■ Your assignment: The answer must be a bare number: the count of lines below that contain "Function".

# # #

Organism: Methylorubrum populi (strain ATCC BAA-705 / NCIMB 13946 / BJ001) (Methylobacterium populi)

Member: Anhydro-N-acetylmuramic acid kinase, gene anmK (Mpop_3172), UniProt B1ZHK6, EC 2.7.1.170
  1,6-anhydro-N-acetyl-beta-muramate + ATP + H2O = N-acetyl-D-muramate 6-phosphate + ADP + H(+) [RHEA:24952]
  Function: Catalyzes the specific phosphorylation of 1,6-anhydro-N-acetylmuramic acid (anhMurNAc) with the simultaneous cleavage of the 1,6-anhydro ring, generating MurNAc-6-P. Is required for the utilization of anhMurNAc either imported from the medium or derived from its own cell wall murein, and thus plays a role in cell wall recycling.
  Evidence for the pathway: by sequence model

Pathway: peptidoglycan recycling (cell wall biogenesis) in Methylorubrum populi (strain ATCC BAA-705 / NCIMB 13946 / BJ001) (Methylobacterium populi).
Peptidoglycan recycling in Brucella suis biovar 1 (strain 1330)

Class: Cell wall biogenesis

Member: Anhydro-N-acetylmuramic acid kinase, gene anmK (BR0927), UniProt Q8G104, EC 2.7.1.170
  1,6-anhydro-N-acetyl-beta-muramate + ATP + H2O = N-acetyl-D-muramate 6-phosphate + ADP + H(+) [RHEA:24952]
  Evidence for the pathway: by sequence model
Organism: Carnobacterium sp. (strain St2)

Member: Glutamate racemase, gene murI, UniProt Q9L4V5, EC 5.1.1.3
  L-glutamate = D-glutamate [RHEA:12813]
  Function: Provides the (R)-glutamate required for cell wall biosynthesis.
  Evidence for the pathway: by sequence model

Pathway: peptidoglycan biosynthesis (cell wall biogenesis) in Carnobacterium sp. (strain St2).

# # #

■ Answer for this exercise: 2